I've been trying for months now to make a huge meta-transcriptome assembly with Trinity. I have 233 million paired end reads. 
 
According to Trinity documentation (1 gb max memory per million pair reads) I have enough memory in the cluster I'm using. The size of the cluster is pretty big: Five (5) 64-core nodes each with 512GB of memory

In my script, I've specified 24, 32, and 60 CPUs and max_memory of 480, 350, 250, and 235 and every single possible combination between CPUs and max_memory.  
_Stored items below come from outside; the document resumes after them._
C5-Branched dibasic acid metabolism - Apium graveolens (celery)
KEGG pathway agrv00660
Organism: Apium graveolens (celery) (Eukaryotes > Plants > Eudicots > Parsley family)
Only part of this genome's gene assignments is listed here.
Class: Metabolism > Carbohydrate metabolism

Reactions:
* (R)-2-Methylmalate <=> 2-Methylmaleate. (R)-2-Methylmalate <=> 2-Methylmaleate + H2O (R03896, EC 4.2.1.35). Catalysed by 3-isopropylmalate/(R)-2-methylmalate dehydratase small subunit: 141666619.
* 2-Methylmaleate <=> D-erythro-3-Methylmalate. 2-Methylmaleate + H2O <=> D-erythro-3-Methylmalate (R03898, EC 4.2.1.35). Catalysed by 3-isopropylmalate/(R)-2-methylmalate dehydratase small subunit: 141666619.
* D-erythro-3-Methylmalate <=> 2-Oxobutanoate. 2-Oxobutanoate + CO2 + NADH + H+ <=> D-erythro-3-Methylmalate + NAD+ (R00994, EC 1.1.1.85). Catalysed by 3-isopropylmalate dehydrogenase: 141686632.
* Pyruvate => (S)-2-Acetolactate. (S)-2-Acetolactate + CO2 <=> 2 Pyruvate (R00226, EC 2.2.1.6). Catalysed by acetolactate synthase I/III small subunit: 141686017.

At this point I've tried everything, to reduce memory requirements such as --normalize_by_read_set --no_bowtie and every single time I get the same error : "bad_alloc" in the inchworm process. 

I reduced the size of my dataset to 160 million paired end reads and I get the same error (error below). 

What can I do? Is there anything that I can do to actually get this to work? I'm using the newest version of Trinity. 


----------------------------------------------------------------------------------------------------------------------------------------------------------------------------
done parsing 13216557902 Kmers, 13216557902 added, taking 43378 seconds.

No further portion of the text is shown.